La " recherche pure " ne peut plus aujourd’hui, l’air angélique, se distancer des " usages sociaux de la science ". Non seulement parce que c’est une fuite devant les responsabilités, mais aussi parce que ce sont en grande partie les mêmes réseaux scientifiques qui fabriquent des théories et qui les appliquent. Il n’y a pas d’un côté de " bons " chercheurs aux intentions pures, de l’autres des savants fous ou des chercheurs aliénés. La science a, dans tous les pays, partie liée avec l’industrie, l’État, l’armée. Ce sont les services rendus aux pouvoirs qui financent la recherche fondamentale ! Je suis moins optimiste que Soëtard, mais la conclusion est la même : qu’elle le veuille ou non, la science est dans la société. Que les sciences de l’éducation se distancent avec emphase de leurs origines praxéologiques spécifiques ne les rend pas plus neutres que les autres.

A qui appartient le discours " fondé " sur le réel ?

Les sciences de l’éducation " pures et dures " sont portées à croire qu’elles détiennent une forme de monopole de la connaissance de la réalité des processus éducatifs.
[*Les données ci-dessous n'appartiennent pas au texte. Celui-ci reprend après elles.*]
## Further reactions
  5-Phosphoribosylamine => 5'-Phosphoribosylglycinamide. ATP + 5-Phosphoribosylamine + Glycine <=> ADP + Orthophosphate + 5'-Phosphoribosylglycinamide (R04144, EC 6.3.4.13). Catalysed by phosphoribosylamine---glycine ligase: HPSH417_05975.
  1-(5'-Phosphoribosyl)-5-amino-4-(N-succinocarboxamide)-imidazole <=> 1-(5'-Phosphoribosyl)-5-amino-4-imidazolecarboxamide. 1-(5'-Phosphoribosyl)-5-amino-4-(N-succinocarboxamide)-imidazole <=> Fumarate + 1-(5'-Phosphoribosyl)-5-amino-4-imidazolecarboxamide (R04559, EC 4.3.2.2). Catalysed by adenylosuccinate lyase: HPSH417_05255.
  IMP => Inosine. IMP + H2O <=> Inosine + Orthophosphate (R01126, EC 3.1.3.5). Catalysed by 5'/3'-nucleotidase: surE.
  AMP => Adenosine. AMP + H2O <=> Adenosine + Orthophosphate (R00183, EC 3.1.3.5). Catalysed by 5'/3'-nucleotidase: surE.
  Inosine <=> Hypoxanthine. Inosine + Orthophosphate <=> Hypoxanthine + alpha-D-Ribose 1-phosphate (R01863, EC 2.4.2.1). Catalysed by purine-nucleoside phosphorylase: HPSH417_05770.
  D-Ribose 5-phosphate => 5-Phospho-alpha-D-ribose 1-diphosphate. ATP + D-Ribose 5-phosphate <=> AMP + 5-Phospho-alpha-D-ribose 1-diphosphate (R01049, EC 2.7.6.1). Catalysed by ribose-phosphate pyrophosphokinase: HPSH417_03580.
  1-(5'-Phosphoribosyl)-5-amino-4-imidazolecarboxamide <=> 5-Amino-4-imidazolecarboxyamide. 1-(5'-Phosphoribosyl)-5-amino-4-imidazolecarboxamide + Diphosphate <=> 5-Amino-4-imidazolecarboxyamide + 5-Phospho-alpha-D-ribose 1-diphosphate (R04378, EC 2.4.2.7). Catalysed by adenine phosphoribosyltransferase: HPSH417_02745.
  Adenine <=> Deoxyadenosine. Deoxyadenosine + Orthophosphate <=> Adenine + 2-Deoxy-D-ribose 1-phosphate (R02557, EC 2.4.2.1). Catalysed by purine-nucleoside phosphorylase: HPSH417_05770.
  dAMP <=> dADP. ATP + dAMP <=> ADP + dADP (R01547, EC 2.7.4.3). Catalysed by adenylate kinase: adk.
  dAMP <=> Deoxyadenosine. dAMP + H2O <=> Deoxyadenosine + Orthophosphate (R02088, EC 3.1.3.5). Catalysed by 5'/3'-nucleotidase: surE.
  Deoxyinosine <=> Hypoxanthine. Deoxyinosine + Orthophosphate <=> Hypoxanthine + 2-Deoxy-D-ribose 1-phosphate (R02748, EC 2.4.2.1). Catalysed by purine-nucleoside phosphorylase: HPSH417_05770.
  AMP <=> Adenine. AMP + Diphosphate <=> Adenine + 5-Phospho-alpha-D-ribose 1-diphosphate (R00190, EC 2.4.2.7). Catalysed by adenine phosphoribosyltransferase: HPSH417_02745.
  Adenosine <=> Adenine. Adenosine + Orthophosphate <=> Adenine + alpha-D-Ribose 1-phosphate (R01561, EC 2.4.2.1). Catalysed by purine-nucleoside phosphorylase: HPSH417_05770.
  Xanthine => Xanthosine 5'-phosphate. Xanthosine 5'-phosphate + Diphosphate <=> Xanthine + 5-Phospho-alpha-D-ribose 1-diphosphate (R02142, EC 2.4.2.22). Catalysed by xanthine phosphoribosyltransferase: HPSH417_03540.
  Xanthosine 5'-phosphate => Xanthosine. Xanthosine 5'-phosphate + H2O <=> Xanthosine + Orthophosphate (R02719, EC 3.1.3.5). Catalysed by 5'/3'-nucleotidase: surE.
  Xanthosine <=> Xanthine. Xanthosine + Orthophosphate <=> Xanthine + alpha-D-Ribose 1-phosphate (R02297, EC 2.4.2.1). Catalysed by purine-nucleoside phosphorylase: HPSH417_05770.
  Urea => HCO3- + Ammonia. Urea + 2 H2O <=> HCO3- + 2 Ammonia (R13420, EC 3.5.1.5). Catalysed by urease subunit alpha: ureB (HPSH417_00340); urease subunit gamma/beta: HPSH417_00345.
  ADP => P1,P4-Bis(5'-adenosyl)tetraphosphate. ADP + ATP <=> Orthophosphate + P1,P4-Bis(5'-adenosyl)tetraphosphate (R00126, EC 2.7.7.53). Catalysed by ATP adenylyltransferase: HPSH417_03570.
  GMP => IMP. IMP + Ammonia + NADP+ <=> GMP + NADPH + H+ (R01134, EC 1.7.1.7). Catalysed by GMP reductase: HPSH417_04175.
  Guanine => GMP. GMP + Diphosphate <=> Guanine + 5-Phospho-alpha-D-ribose 1-diphosphate (R01229, EC 2.4.2.22). Catalysed by xanthine phosphoribosyltransferase: HPSH417_03540.
  dGMP <=> Deoxyguanosine. dGMP + H2O <=> Deoxyguanosine + Orthophosphate (R01968, EC 3.1.3.5). Catalysed by 5'/3'-nucleotidase: surE.
  dGMP <=> dGDP. ATP + dGMP <=> ADP + dGDP (R02090, EC 2.7.4.8). Catalysed by guanylate kinase: gmk.
  N6-Succino-2-amino-2'-deoxyadenylate => dZMP. N6-Succino-2-amino-2'-deoxyadenylate <=> dZMP + Fumarate (R12851, EC 4.3.2.2). Catalysed by adenylosuccinate lyase: HPSH417_05255.
  dZMP => dZDP. dZMP + ATP <=> dZDP + ADP (R12852, EC 2.7.4.8). Catalysed by guanylate kinase: gmk.
  dZDP => dZTP. dZDP + ATP <=> dZTP + ADP (R12853, EC 2.7.4.6). Catalysed by nucleoside-diphosphate kinase: ndk.
  Deoxyguanosine <=> Guanine. Deoxyguanosine + Orthophosphate <=> Guanine + 2-Deoxy-D-ribose 1-phosphate (R01969, EC 2.4.2.1). Catalysed by purine-nucleoside phosphorylase: HPSH417_05770.
  GTP => Guanosine 3'-diphosphate 5'-triphosphate. ATP + GTP <=> AMP + Guanosine 3'-diphosphate 5'-triphosphate (R00429, EC 2.7.6.5). Catalysed by GTP diphosphokinase / guanosine-3',5'-bis(diphosphate) 3'-diphosphatase: HPSH417_03755.
  Guanosine 3'-diphosphate 5'-triphosphate <=> Guanosine 3',5'-bis(diphosphate). Guanosine 3'-diphosphate 5'-triphosphate + H2O <=> Guanosine 3',5'-bis(diphosphate) + Orthophosphate (R03409, EC 3.6.1.11, 3.6.1.40). Catalysed by exopolyphosphatase / guanosine-5'-triphosphate,3'-diphosphate pyrophosphatase: HPSH417_01405.
  Guanosine 3',5'-bis(diphosphate) <=> GDP. Guanosine 3',5'-bis(diphosphate) + H2O <=> GDP + Diphosphate (R00336, EC 3.1.7.2). Catalysed by GTP diphosphokinase / guanosine-3',5'-bis(diphosphate) 3'-diphosphatase: HPSH417_03755.
  IDP <=> ITP. ATP + IDP <=> ADP + ITP (R00722, EC 2.7.4.6). Catalysed by nucleoside-diphosphate kinase: ndk.
  alpha-D-Ribose 1-phosphate <=> D-Ribose 5-phosphate (R01057, EC 5.4.2.2, 5.4.2.7). Catalysed by phosphopentomutase: HPSH417_05775; phosphomannomutase / phosphoglucomutase: HPSH417_06265.
  dIDP <=> dITP. ATP + dIDP <=> ADP + dITP (R03530, EC 2.7.4.6). Catalysed by nucleoside-diphosphate kinase: ndk.
  2',3'-Cyclic AMP => 3'-AMP. 2',3'-Cyclic AMP + H2O <=> 3'-AMP (R03537, EC 3.1.4.16). Catalysed by 2',3'-cyclic-nucleotide 2'-phosphodiesterase / 3'-nucleotidase: HPSH417_00500.
  3'-AMP => Adenosine. 3'-AMP + H2O <=> Adenosine + Orthophosphate (R01562, EC 3.1.3.6). Catalysed by 2',3'-cyclic-nucleotide 2'-phosphodiesterase / 3'-nucleotidase: HPSH417_00500; 5'/3'-nucleotidase: surE.
  2',3'-Cyclic GMP => Guanosine 3'-phosphate. 2',3'-Cyclic GMP + H2O <=> Guanosine 3'-phosphate (R05135, EC 3.1.4.16). Catalysed by 2',3'-cyclic-nucleotide 2'-phosphodiesterase / 3'-nucleotidase: HPSH417_00500.
  Guanosine 3'-phosphate => Guanosine. Guanosine 3'-phosphate + H2O <=> Guanosine + Orthophosphate (R02148, EC 3.1.3.6). Catalysed by 2',3'-cyclic-nucleotide 2'-phosphodiesterase / 3'-nucleotidase: HPSH417_00500; 5'/3'-nucleotidase: surE.
  Adenylyl sulfate => P1,P4-Bis(5'-adenosyl)tetraphosphate. Adenylyl sulfate + ATP <=> Sulfate + P1,P4-Bis(5'-adenosyl)tetraphosphate (R01618, EC 2.7.7.53). Catalysed by ATP adenylyltransferase: HPSH417_03570.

Ce qui incite au déni de la pédagogie lorsqu’elle s’aventure, si peu que ce soit, à dire comment les choses se passent. Or, le discours pédagogique ne se contente pas d’affirmer des finalités et des valeurs. Il dit souvent comment les mettre en œuvre. Ce faisant, il prend parti quant aux mécanismes psychopédagogiques, didactiques, sociologiques en cause et à la façon de les neutraliser ou de les orienter.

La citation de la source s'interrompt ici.